IPCC Fourth Assessment Report: Climate Change 2007
Climate Change 2007: Working Group II: Impacts, Adaptation and Vulnerability

7.8 Key uncertainties and research priorities

Because research on vulnerabilities and adaptation potentials of human systems has lagged behind research on physical environmental systems, ecological impacts and mitigation, uncertainties dominate the subject matter of this chapter. Key issues include (a) uncertainties about climate-change impacts at a relatively fine-grained geographic and sectoral scale, both harmful and beneficial, which undermine efforts to assess potential benefits from investments in adaptation; (b) improved understanding of indirect second and third order impacts: i.e., the trickle down of primary effects, such as temperature or precipitation change, storm behaviour change and sea-level rise, through interrelationships among human systems; (c) relationships between specific effects in one location and the well-being of other locations, through linkages in inflows/outflows and inter-regional trade and migration flows; (d) uncertainties about potentials, costs and limits of adaptation in keeping stressful impacts within acceptable limits, especially in developing countries and regions (see Parson et al., 2003); and (e) uncertainties about possible trends in societal, economic and technological change with or without climate change. A particular challenge is improving the capacity to provide more quantitative estimates of impacts and adaptation potentials under the sets of assumptions included in SRES and other climate-change scenarios and scenarios of greenhouse gas emissions stabilisation, especially for time horizons of interest to decision makers, such as 2020, 2050 and 2080.

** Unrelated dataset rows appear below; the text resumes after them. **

[Further reactions]
2-Methoxy-6-all-trans-polyprenyl-1,4-benzoquinol => 5-Methoxy-2-methyl-3-(all-trans-polyprenyl)benzene-1,4-diol. S-Adenosyl-L-methionine + 2-Methoxy-6-all-trans-polyprenyl-1,4-benzoquinol <=> S-Adenosyl-L-homocysteine + 5-Methoxy-2-methyl-3-(all-trans-polyprenyl)benzene-1,4-diol (R09737, EC 2.1.1.201). Catalysed by demethylmenaquinone methyltransferase / 2-methoxy-6-polyprenyl-1,4-benzoquinol methylase: Amir_6684.
D-Fructose 6-phosphate => D-Mannose 6-phosphate. D-Mannose 6-phosphate <=> D-Fructose 6-phosphate (R00772, EC 5.3.1.8). Catalysed by mannose-6-phosphate isomerase: Amir_6091, Amir_6324.
D-Mannose 1-phosphate => GDP-mannose. GTP + D-Mannose 1-phosphate <=> Diphosphate + GDP-mannose (R00885, EC 2.7.7.13). Catalysed by mannose-1-phosphate guanylyltransferase: Amir_6337.
GDP-mannose <=> GDP-L-galactose (R00889, EC 5.1.3.18). Catalysed by GDP-D-mannose 3', 5'-epimerase: Amir_3678.
7,8-Dihydroneopterin => 6-(Hydroxymethyl)-7,8-dihydropterin. 7,8-Dihydroneopterin <=> Glycolaldehyde + 6-(Hydroxymethyl)-7,8-dihydropterin (R03504, EC 4.1.2.25). Catalysed by 7,8-dihydroneopterin aldolase/epimerase/oxygenase: Amir_0316.
6-(Hydroxymethyl)-7,8-dihydropterin => Dihydropteroate. 6-(Hydroxymethyl)-7,8-dihydropterin + 4-Aminobenzoate <=> Dihydropteroate + H2O (R03066, EC 2.5.1.15). Catalysed by dihydropteroate synthase: Amir_0315, Amir_0777.
6-Hydroxymethyl-7,8-dihydropterin diphosphate => Dihydropteroate. 6-Hydroxymethyl-7,8-dihydropterin diphosphate + 4-Aminobenzoate <=> Diphosphate + Dihydropteroate (R03067, EC 2.5.1.15). Catalysed by dihydropteroate synthase: Amir_0315, Amir_0777.
Dihydropteroate => Dihydrofolate. ATP + Dihydropteroate + L-Glutamate <=> ADP + Orthophosphate + Dihydrofolate (R02237, EC 6.3.2.12, 6.3.2.17). Catalysed by dihydrofolate synthase / folylpolyglutamate synthase: Amir_1166.
D-Glucose 1-phosphate => UDP-glucose. UTP + D-Glucose 1-phosphate <=> Diphosphate + UDP-glucose (R00289, EC 2.7.7.9). Catalysed by UTP--glucose-1-phosphate uridylyltransferase: Amir_0628.
2-Oxo-3-hydroxy-4-phosphobutanoate <=> O-Phospho-4-hydroxy-L-threonine. O-Phospho-4-hydroxy-L-threonine + 2-Oxoglutarate <=> 2-Oxo-3-hydroxy-4-phosphobutanoate + L-Glutamate (R05085, EC 2.6.1.52). Catalysed by phosphoserine aminotransferase: Amir_0514.
Pyridoxine phosphate => Pyridoxal phosphate. Pyridoxine phosphate + Oxygen <=> Hydrogen peroxide + Pyridoxal phosphate (R00278, EC 1.4.3.5). Catalysed by pyridoxamine 5'-phosphate oxidase: Amir_0501.
Thiamin monophosphate => Thiamine. Thiamin monophosphate + H2O <=> Thiamine + Orthophosphate (R02135, EC 3.1.3.1). Catalysed by alkaline phosphatase: Amir_1840.
(2S)-2-Phospholactate => (2S)-Lactyl-2-diphospho-5'-guanosine. (2S)-2-Phospholactate + GTP <=> (2S)-Lactyl-2-diphospho-5'-guanosine + Diphosphate (R09397, EC 2.7.7.68). Catalysed by 2-phospho-L-lactate/phosphoenolpyruvate guanylyltransferase: Amir_6000.
(2S)-Lactyl-2-diphospho-5'-guanosine + 7,8-Didemethyl-8-hydroxy-5-deazariboflavin => Coenzyme F420-0. 7,8-Didemethyl-8-hydroxy-5-deazariboflavin + (2S)-Lactyl-2-diphospho-5'-guanosine <=> Coenzyme F420-0 + GMP (R09398, EC 2.7.8.28). Catalysed by LPPG:FO 2-phospho-L-lactate transferase: Amir_6333.
6-Amino-6-deoxyfutalosine => Futalosine. 6-Amino-6-deoxyfutalosine + H2O <=> Futalosine + Ammonia (R10695, EC 3.5.4.40). Catalysed by aminodeoxyfutalosine deaminase: Amir_1459.
(2R)-O-Phospho-3-sulfolactate => (2R)-3-Sulfolactate. (2R)-O-Phospho-3-sulfolactate + H2O <=> (2R)-3-Sulfolactate + Orthophosphate (R05789, EC 3.1.3.71). Catalysed by 2-phosphosulfolactate phosphatase: Amir_1144.
8-Amino-7-(carboxyamino)nonanoate => Dethiobiotin. 8-Amino-7-(carboxyamino)nonanoate + ATP <=> Dethiobiotin + ADP + Orthophosphate (R12934, EC 6.3.3.3). Catalysed by dethiobiotin synthetase: Amir_5739.
L-Glutamate => gamma-L-Glutamyl-L-cysteine. ATP + L-Glutamate + L-Cysteine <=> ADP + Orthophosphate + gamma-L-Glutamyl-L-cysteine (R00894, EC 6.3.2.2). Catalysed by glutamate---cysteine ligase: Amir_2122.
2-Methyl-6-solanyl-1,4-benzoquinol => Plastoquinol-9. S-Adenosyl-L-methionine + 2-Methyl-6-solanyl-1,4-benzoquinol <=> S-Adenosyl-L-homocysteine + Plastoquinol-9 (R10709, EC 2.1.1.295). Catalysed by MPBQ/MSBQ methyltransferase: Amir_0228.
D-Ribose 5-phosphate + D-Glyceraldehyde 3-phosphate + L-Glutamine => Pyridoxal phosphate. D-Ribose 5-phosphate + D-Glyceraldehyde 3-phosphate + L-Glutamine <=> Pyridoxal phosphate + L-Glutamate + 3 H2O + Orthophosphate (R10089, EC 4.3.3.6). Catalysed by pyridoxal 5'-phosphate synthase pdxS subunit: Amir_2108; pyridoxal 5'-phosphate synthase pdxT subunit: Amir_2109.
7,8-Dihydroneopterin 3'-triphosphate => 7,8-Dihydroneopterin. 7,8-Dihydroneopterin 3'-triphosphate + 3 H2O <=> 7,8-Dihydroneopterin + 3 Orthophosphate (R04620, EC 3.1.3.1). Catalysed by alkaline phosphatase: Amir_1840.
Chorismate => 4-Amino-4-deoxychorismate. Chorismate + L-Glutamine <=> 4-Amino-4-deoxychorismate + L-Glutamate (R01716, EC 2.6.1.85). Catalysed by para-aminobenzoate synthetase component II: Amir_0020; para-aminobenzoate synthetase: Amir_5650.
4-Amino-4-deoxychorismate => 4-Aminobenzoate. 4-Amino-4-deoxychorismate <=> 4-Aminobenzoate + Pyruvate (R05553, EC 4.1.3.38). Catalysed by 4-amino-4-deoxychorismate lyase: Amir_6835.
2-Methyl-6-phytylquinol => 2,3-Dimethyl-5-phytylquinol. 2-Methyl-6-phytylquinol + S-Adenosyl-L-methionine <=> 2,3-Dimethyl-5-phytylquinol + S-Adenosyl-L-homocysteine (R07501, EC 2.1.1.295). Catalysed by MPBQ/MSBQ methyltransferase: Amir_0228.
Phylloquinone => Phylloquinol. Phylloquinone + NADH + H+ <=> Phylloquinol + NAD+ (R03816, EC 1.6.5.2). Catalysed by NAD(P)H dehydrogenase (quinone): Amir_3388; NAD(P)H dehydrogenase (quinone): Amir_0551, Amir_2611, Amir_3899.
Heme => Heme O. Heme + H2O + trans,trans-Farnesyl diphosphate <=> Heme O + Diphosphate (R07411, EC 2.5.1.141). Catalysed by heme o synthase: Amir_5185.
Heme O => Heme A. Heme O + H2O + 2 Acceptor <=> Heme A + 2 Reduced acceptor (R07412, EC 1.17.99.9). Catalysed by heme a synthase: Amir_2553, Amir_5168.
GTP => 7,8-Dihydroneopterin 3'-triphosphate. GTP + H2O <=> 7,8-Dihydroneopterin 3'-triphosphate + Formate (R00424, EC 3.5.4.16). Catalysed by GTP cyclohydrolase IA: Amir_0314.
4-Methyl-5-(2-phosphooxyethyl)thiazole + 4-Amino-5-hydroxymethyl-2-methylpyrimidine diphosphate => Thiamin monophosphate. 4-Amino-5-hydroxymethyl-2-methylpyrimidine diphosphate + 4-Methyl-5-(2-phosphooxyethyl)thiazole <=> Diphosphate + Thiamin monophosphate (R03223, EC 2.5.1.3). Catalysed by thiamine-phosphate pyrophosphorylase: Amir_0407.
Menaquinone => Menaquinol. Menaquinone + H+ + NADH <=> Menaquinol + NAD+ (R02964, EC 1.6.5.2). Catalysed by NAD(P)H dehydrogenase (quinone): Amir_3388; NAD(P)H dehydrogenase (quinone): Amir_0551, Amir_2611, Amir_3899.
NAD+ => NADP+. ATP + NAD+ <=> ADP + NADP+ (R00104, EC 2.7.1.23). Catalysed by NAD+ kinase: Amir_5440.
Tetrahydrofolate <=> THF-L-glutamate. ATP + Tetrahydrofolate + L-Glutamate <=> ADP + Orthophosphate + THF-L-glutamate (R00942, EC 6.3.2.17). Catalysed by dihydrofolate synthase / folylpolyglutamate synthase: Amir_1166.
4-Amino-5-hydroxymethyl-2-methylpyrimidine => 4-Amino-2-methyl-5-(phosphooxymethyl)pyrimidine. ATP + 4-Amino-5-hydroxymethyl-2-methylpyrimidine <=> ADP + 4-Amino-2-methyl-5-(phosphooxymethyl)pyrimidine (R03471, EC 2.7.1.49). Catalysed by hydroxymethylpyrimidine/phosphomethylpyrimidine kinase: Amir_0424.
Enzyme N6-(dihydrolipoyl)lysine <=> Enzyme N6-(lipoyl)lysine. Enzyme N6-(dihydrolipoyl)lysine + NAD+ <=> Enzyme N6-(lipoyl)lysine + NADH + H+ (R07618, EC 1.8.1.4). Catalysed by dihydrolipoyl dehydrogenase: Amir_1351, Amir_6148.
L-Methionine => S-Adenosyl-L-methionine. Orthophosphate + Diphosphate + S-Adenosyl-L-methionine <=> ATP + L-Methionine + H2O (R00177, EC 2.5.1.6). Catalysed by S-adenosylmethionine synthetase: Amir_3103, Amir_5235.
Nicotinamide => Nicotinate. Nicotinamide + H2O <=> Nicotinate + Ammonia (R01268, EC 3.5.1.19). Catalysed by nicotinamidase/pyrazinamidase: Amir_1003.
Nicotinate => Nicotinate D-ribonucleotide. Nicotinate D-ribonucleotide + Diphosphate + ADP + Orthophosphate <=> Nicotinate + 5-Phospho-alpha-D-ribose 1-diphosphate + ATP + H2O + H+ (R01724, EC 6.3.4.21). Catalysed by nicotinate phosphoribosyltransferase: Amir_1004.
Cob(I)alamin => Cobamide coenzyme. ATP + Cob(I)alamin <=> Triphosphate + Cobamide coenzyme (R01492, EC 2.5.1.17). Catalysed by cob(I)alamin adenosyltransferase: Amir_6133; cob(I)alamin adenosyltransferase: Amir_5860.
3-(4-Hydroxyphenyl)pyruvate => Homogentisate. 3-(4-Hydroxyphenyl)pyruvate + Oxygen <=> Homogentisate + CO2 (R02521, EC 1.13.11.27). Catalysed by 4-hydroxyphenylpyruvate dioxygenase: Amir_0705.
L-Cysteine => [Enzyme]-S-sulfanylcysteine. [Enzyme]-cysteine + L-Cysteine <=> [Enzyme]-S-sulfanylcysteine + L-Alanine (R07460, EC 2.8.1.7). Catalysed by cysteine desulfurase: Amir_0593, Amir_6046.
Reduced FMN => Dimethylbenzimidazole. Reduced FMN + Oxygen <=> Dimethylbenzimidazole + D-Erythrose 4-phosphate + H2O (R09083, EC 1.13.11.79). Catalysed by 5,6-dimethylbenzimidazole synthase: Amir_0603.
THF-polyglutamate <=> THF-polyglutamate. ATP + THF-polyglutamate(n) + L-Glutamate <=> ADP + Orthophosphate + THF-polyglutamate(n+1) (R04241, EC 6.3.2.17). Catalysed by dihydrofolate synthase / folylpolyglutamate synthase: Amir_1166.
Cytoskeleton in muscle cells - Verrucosispora sp. TAA-831
KEGG pathway vet04820
Organism: Verrucosispora sp. TAA-831 (Prokaryotes > Bacteria > Actinomycetota > Micromonospora)
Only part of this genome's gene assignments is listed here.
Class: Cellular Processes > Cell motility

[Genes]
eno (ACQVFL_04425): enolase 1/2/3 [K01689; EC 4.2.1.11]
## Further reactions
  Coproporphyrin III => Fe-coproporphyrin III. Fe-coproporphyrin III + 2 H+ <=> Coproporphyrin III + Fe2+ (R11329, EC 4.99.1.9). Catalysed by protoporphyrin/coproporphyrin ferrochelatase: CAY62_04015.
  D-Fructose 6-phosphate => D-Mannose 6-phosphate. D-Mannose 6-phosphate <=> D-Fructose 6-phosphate (R00772, EC 5.3.1.8). Catalysed by mannose-6-phosphate isomerase: CAY62_10090.
  D-Glucose 1-phosphate => UDP-glucose. UTP + D-Glucose 1-phosphate <=> Diphosphate + UDP-glucose (R00289, EC 2.7.7.9). Catalysed by UTP--glucose-1-phosphate uridylyltransferase: CAY62_09695, CAY62_09835.
  UDP-glucose => UDP-glucuronate. UDP-glucose + H2O + 2 NAD+ <=> UDP-glucuronate + 2 NADH + 2 H+ (R00286, EC 1.1.1.22). Catalysed by UDPglucose 6-dehydrogenase: CAY62_09790.
  Chorismate => 4-Amino-4-deoxychorismate. Chorismate + L-Glutamine <=> 4-Amino-4-deoxychorismate + L-Glutamate (R01716, EC 2.6.1.85). Catalysed by para-aminobenzoate synthetase component II: CAY62_13095; para-aminobenzoate synthetase component I: CAY62_07985.
  4-Amino-4-deoxychorismate => 4-Aminobenzoate. 4-Amino-4-deoxychorismate <=> 4-Aminobenzoate + Pyruvate (R05553, EC 4.1.3.38). Catalysed by 4-amino-4-deoxychorismate lyase: CAY62_08925.
  Phylloquinone => Phylloquinol. Phylloquinone + NADH + H+ <=> Phylloquinol + NAD+ (R03816, EC 1.6.5.2). Catalysed by NAD(P)H dehydrogenase (quinone): CAY62_10770.
  Heme => Heme O. Heme + H2O + trans,trans-Farnesyl diphosphate <=> Heme O + Diphosphate (R07411, EC 2.5.1.141). Catalysed by heme o synthase: CAY62_13620.
  Heme O => Heme A. Heme O + H2O + 2 Acceptor <=> Heme A + 2 Reduced acceptor (R07412, EC 1.17.99.9). Catalysed by heme a synthase: CAY62_13625.
  GTP => 7,8-Dihydroneopterin 3'-triphosphate. GTP + H2O <=> 7,8-Dihydroneopterin 3'-triphosphate + Formate (R00424, EC 3.5.4.16). Catalysed by GTP cyclohydrolase IA: CAY62_07280.
  4-Methyl-5-(2-phosphooxyethyl)thiazole + 4-Amino-5-hydroxymethyl-2-methylpyrimidine diphosphate => Thiamin monophosphate. 4-Amino-5-hydroxymethyl-2-methylpyrimidine diphosphate + 4-Methyl-5-(2-phosphooxyethyl)thiazole <=> Diphosphate + Thiamin monophosphate (R03223, EC 2.5.1.3). Catalysed by thiamine-phosphate pyrophosphorylase: CAY62_05310.
  Menaquinone => Menaquinol. Menaquinone + H+ + NADH <=> Menaquinol + NAD+ (R02964, EC 1.6.5.2). Catalysed by NAD(P)H dehydrogenase (quinone): CAY62_10770.
  NAD+ => NADP+. ATP + NAD+ <=> ADP + NADP+ (R00104, EC 2.7.1.23). Catalysed by NAD+ kinase: ppnK (CAY62_02390).
  Dihydrofolate <=> Folate. Dihydrofolate + NAD+ <=> Folate + NADH + H+ (R02235, EC 1.5.1.3). Catalysed by dihydrofolate reductase: CAY62_01220.
  Folate => Tetrahydrofolate. Tetrahydrofolate + 2 NAD+ <=> Folate + 2 NADH + 2 H+ (R00937, EC 1.5.1.3). Catalysed by dihydrofolate reductase: CAY62_01220.
  Tetrahydrofolate <=> THF-L-glutamate. ATP + Tetrahydrofolate + L-Glutamate <=> ADP + Orthophosphate + THF-L-glutamate (R00942, EC 6.3.2.17). Catalysed by dihydrofolate synthase / folylpolyglutamate synthase: CAY62_09755.
  Folate => Tetrahydrofolate. Tetrahydrofolate + 2 NADP+ <=> Folate + 2 NADPH + 2 H+ (R00940, EC 1.5.1.3). Catalysed by dihydrofolate reductase: CAY62_01220.
  Dihydrofolate <=> Folate. Dihydrofolate + NADP+ <=> Folate + NADPH + H+ (R02236, EC 1.5.1.3). Catalysed by dihydrofolate reductase: CAY62_01220.
  UDP-glucuronate <=> UDP-D-galacturonate (R01385, EC 5.1.3.6). Catalysed by UDP-glucuronate 4-epimerase: CAY62_13480.
  Thiamine => 5-(2-Hydroxyethyl)-4-methylthiazole + 4-Amino-5-hydroxymethyl-2-methylpyrimidine. Thiamine + H2O <=> 4-Amino-5-hydroxymethyl-2-methylpyrimidine + 5-(2-Hydroxyethyl)-4-methylthiazole + H+ (R02133, EC 3.5.99.2). Catalysed by thiaminase (transcriptional activator TenA): CAY62_16685.
  4-Amino-5-hydroxymethyl-2-methylpyrimidine => 4-Amino-2-methyl-5-(phosphooxymethyl)pyrimidine. ATP + 4-Amino-5-hydroxymethyl-2-methylpyrimidine <=> ADP + 4-Amino-2-methyl-5-(phosphooxymethyl)pyrimidine (R03471, EC 2.7.1.49). Catalysed by hydroxymethylpyrimidine/phosphomethylpyrimidine kinase: CAY62_16665.
  Enzyme N6-(dihydrolipoyl)lysine <=> Enzyme N6-(lipoyl)lysine. Enzyme N6-(dihydrolipoyl)lysine + NAD+ <=> Enzyme N6-(lipoyl)lysine + NADH + H+ (R07618, EC 1.8.1.4). Catalysed by dihydrolipoyl dehydrogenase: CAY62_12195, CAY62_13200.
  Pyridoxal <=> Pyridoxal phosphate. ATP + Pyridoxal <=> ADP + Pyridoxal phosphate (R00174, EC 2.7.1.35). Catalysed by pyridoxine kinase: CAY62_19065.
  L-Methionine => S-Adenosyl-L-methionine. Orthophosphate + Diphosphate + S-Adenosyl-L-methionine <=> ATP + L-Methionine + H2O (R00177, EC 2.5.1.6). Catalysed by S-adenosylmethionine synthetase: CAY62_11855.
  Nicotinamide => Nicotinate. Nicotinamide + H2O <=> Nicotinate + Ammonia (R01268, EC 3.5.1.19). Catalysed by nicotinamidase/pyrazinamidase: CAY62_00375.
  Nicotinate => Nicotinate D-ribonucleotide. Nicotinate D-ribonucleotide + Diphosphate + ADP + Orthophosphate <=> Nicotinate + 5-Phospho-alpha-D-ribose 1-diphosphate + ATP + H2O + H+ (R01724, EC 6.3.4.21). Catalysed by nicotinate phosphoribosyltransferase: CAY62_06725.
  Cob(I)alamin => Cobamide coenzyme. ATP + Cob(I)alamin <=> Triphosphate + Cobamide coenzyme (R01492, EC 2.5.1.17). Catalysed by cob(I)alamin adenosyltransferase: CAY62_09000.
  Pyridoxine <=> Pyridoxine phosphate. ATP + Pyridoxine <=> ADP + Pyridoxine phosphate (R01909, EC 2.7.1.35). Catalysed by pyridoxine kinase: CAY62_19065.
  L-Cysteine => [Enzyme]-S-sulfanylcysteine. [Enzyme]-cysteine + L-Cysteine <=> [Enzyme]-S-sulfanylcysteine + L-Alanine (R07460, EC 2.8.1.7). Catalysed by cysteine desulfurase: CAY62_02835.
  Octanoic acid => [Lipoyl-carrier protein E2]-N6-octanoyl-L-lysine. ATP + Octanoic acid + Lipoyl-carrier protein E2 <=> [Lipoyl-carrier protein E2]-N6-octanoyl-L-lysine + AMP + Diphosphate (R12429, EC 6.3.1.20). Catalysed by lipoate---protein ligase: lplA (CAY62_19640).
  7,8-Dihydrobiopterin => Tetrahydrobiopterin. Tetrahydrobiopterin + NADP+ <=> 7,8-Dihydrobiopterin + NADPH + H+ (R11765, EC 1.5.1.3). Catalysed by dihydrofolate reductase: CAY62_01220.
  THF-polyglutamate <=> THF-polyglutamate. ATP + THF-polyglutamate(n) + L-Glutamate <=> ADP + Orthophosphate + THF-polyglutamate(n+1) (R04241, EC 6.3.2.17). Catalysed by dihydrofolate synthase / folylpolyglutamate synthase: CAY62_09755.

## Other genes on the map
  CAY62_02145: SCP2 domain-containing protein [K24843]

The pathway described above: Biosynthesis of cofactors - Photobacterium damselae subsp. damselae
KEGG pathway pds01240
AGORA2 Streptococcus pneumoniae GA47522: Ubiquinone and other terpenoid-quinone biosynthesis
Organism: Streptococcus pneumoniae GA47522
18 reactions and 1 gene.

1. Chorismate pyruvate lyase (CHRPL), EC 4.1.3.40
   chorismate => 4-hydroxybenzoate + Pyruvate  (cytosol)

2. Hydroxybenzoate octaprenyltransferase (HBZOPT), EC 2.5.1.39
   4-hydroxybenzoate + all-trans-Octaprenyl diphosphate => 3-Octaprenyl-4-hydroxybenzoate + Diphosphate  (cytosol)

3. Octaprenyl-hydroxybenzoate decarboxylase (OPHBDC), EC 4.1.1.-
   3-Octaprenyl-4-hydroxybenzoate + H+ => 2-Octaprenylphenol + CO2  (cytosol)

4. 2-Octaprenylphenol hydroxylase (anaerobic) (OPHHX3)
   2-Octaprenylphenol + 2 ATP + 3 H2O + NAD+ => 2-Octaprenyl-6-hydroxyphenol + 2 ADP + 3 H+ + NADH + 2 phosphate  (cytosol)

5. 2-octaprenyl-6-hydroxyphenol methylase (OHPHM), EC 2.1.1.222, 2.1.1.64
   2-Octaprenyl-6-hydroxyphenol + S-Adenosyl-L-methionine => 2-Octaprenyl-6-methoxyphenol + S-Adenosyl-L-homocysteine + H+  (cytosol)

6. 2-octaprenyl-6-methoxyphenol hydroxylase (anaerobic) (OMPHHX3), EC 1.14.13.-
   2-Octaprenyl-6-methoxyphenol + 2 ATP + 3 H2O + NAD+ => 2-Octaprenyl-6-methoxy-1,4-benzoquinol + 2 ADP + 3 H+ + NADH + 2 phosphate  (cytosol)

7. 2-Octaprenyl-6-methoxy-benzoquinol methylase (OMBZLM), EC 2.1.1.201
   2-Octaprenyl-6-methoxy-1,4-benzoquinol + S-Adenosyl-L-methionine => 2-Octaprenyl-3-methyl-6-methoxy- 1,4-benzoquinol + S-Adenosyl-L-homocysteine + H+  (cytosol)

8. 2-Octaprenyl-3-methyl-6-methoxy-1,4-benzoquinol hydroxylase (anaerobic) (OMMBLHX3), EC 1.14.13.-
   2-Octaprenyl-3-methyl-6-methoxy- 1,4-benzoquinol + 2 ATP + 3 H2O + NAD+ => 2-Octaprenyl-3-methyl-5-hydroxy-6-methoxy-1,4-benzoquinol + 2 ADP + 3 H+ + NADH + 2 phosphate  (cytosol)

9. 3-Dimethylubiquinonol 3-methyltransferase (DMQMT), EC 2.1.1.64
   2-Octaprenyl-3-methyl-5-hydroxy-6-methoxy-1,4-benzoquinol + S-Adenosyl-L-methionine => S-Adenosyl-L-homocysteine + H+ + Ubiquinol-8  (cytosol)

10. S-adenosylmethione:2-demthylmenaquinone methyltransferase (menaquinone 7), reversed (AMMQT7rev), EC 2.1.1.163
   S-Adenosyl-L-homocysteine + H+ + Menaquinone 7 => 2-Demethylmenaquinone 7 + S-Adenosyl-L-methionine  (cytosol)

11. 1,4-dihydroxy-2-naphthoate polyprenyltransferase (DHNAOT7), EC 2.5.1.74
   2-Demethylmenaquinone 7 + CO2 + NADH + Diphosphate => 1,4-Dihydroxy-2-naphthoate + all-trans-Heptaprenyl diphosphate + NAD+  (cytosol)

12. 1,4-dihydroxy-2-naphthoate octaprenyltransferase (DHNAOT4), EC 2.5.1.74
   1,4-Dihydroxy-2-naphthoate + H+ + all-trans-Octaprenyl diphosphate => 2-Demethylmenaquinol 8 + CO2 + Diphosphate  (cytosol)

13. S-adenosylmethione:2-demthylmenaquinone methyltransferase (menaquinone 8) (AMMQT8r)
   2-Demethylmenaquinone 8 + S-Adenosyl-L-methionine <=> S-Adenosyl-L-homocysteine + H+ + Menaquinone 8  (cytosol)
   Genes: 760840.3.1497.peg

14. 2 succinyl 6 hydroxy 2 4 cyclohexadiene 1 carboxylate synthase (2S6HCC), EC 4.2.99.20, 2.2.1.9
   2-Oxoglutarate + H+ + Isochorismate <=> 2-Succinyl-6-hydroxy-2,4-cyclohexadiene-1-carboxylate + CO2 + Pyruvate  (cytosol)

15. O-succinylbenzoate-CoA synthase (SUCBZS), EC 4.2.1.-
   2-Succinyl-6-hydroxy-2,4-cyclohexadiene-1-carboxylate => H2O + o-Succinylbenzoate  (cytosol)

16. o-succinylbenzoate-CoA ligase (SUCBZL), EC 6.2.1.26
   ATP + CoA + o-Succinylbenzoate => AMP + Diphosphate + O-Succinylbenzoyl-CoA  (cytosol)

17. naphthoate synthase (NPHS), EC 4.1.3.36
   O-Succinylbenzoyl-CoA => CoA + 1,4-Dihydroxy-2-naphthoate  (cytosol)

18. isochorismate synthase (ICHORS), EC 5.4.99.6
   chorismate <=> Isochorismate  (cytosol)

All of these issues are very high priorities for research in both developed and developing countries, with certain differences in emphasis related to the different development contexts. As a broad generalisation, the primary impact issue for developed countries is the possibility of abrupt climate change, which could cause changes too rapid and disruptive even for a relatively developed country to absorb, at least over a period of several decades. High priorities include reducing uncertainty about the potential for adaptation to cope with climate-change impacts in the absence of abrupt climate change, considering possible responses to threats from low-probability/high consequence contingencies, and considering interactions between climate change and other stresses. The primary impact issue for developing countries is the possibility that climate change, combined with other stresses affecting sustainable development, could jeopardise livelihoods and societies in many regions. High priorities include improving the understanding of multiple-stress contexts for sustainable development and improving the understanding of climate-sensitive thresholds for components of sustainable development paths.

Some of these uncertainties call for careful location- and sector-specific research, including better information about the geographic distribution of vulnerabilities of settlements and societies at a relatively localised scale, emphasising especially vulnerable areas, such as coastal areas in lower-income developing countries, and especially vulnerable sectors, such as tourism, and possible financial thresholds regarding the insurability of climate-change impact risks. Others call for attention to cross-sectoral and multi-locational relationships between climate change, adaptation and mitigation (Chapter 18), including both complementarities and trade-offs in policy and investment strategies. Underlying all of these issues for industry, settlement and society are relationships between possible climate-change impact vulnerabilities and adaptation responses and broader processes of sustainable economic and social development, which suggest a need for a much greater emphasis on research that investigates such linkages. In some cases, because of the necessarily speculative nature of research about future contingencies, it is likely to be useful to consider past experiences with climate variability and analogues drawn from other experiences with managing risks and adapting to environmental changes and stresses (e.g., Abler, 2003). In many others, an important step will be to establish mechanisms for monitoring interactions between emerging climate changes and other processes and stresses in order both to learn from the observations and to provide early alerts regarding potential problems or opportunities.

Underlying all of these research needs are often very serious limitations on available data to support valid analysis, especially data on nature-society linkages and data on relatively detailed-scale contexts in both developed and developing countries (e.g., Wilbanks et al., 2003). If information about possible impacts, vulnerabilities and adaptation potentials for industry, settlement and society is to be substantially improved, serious attention is needed towards establishing improved data sources on human-environmental relationships in both developing and developed countries, improving the integration of physical and earth science data from space-based and in situ observation systems with socioeconomic data, and improving the ability to associate data systems with high-priority questions.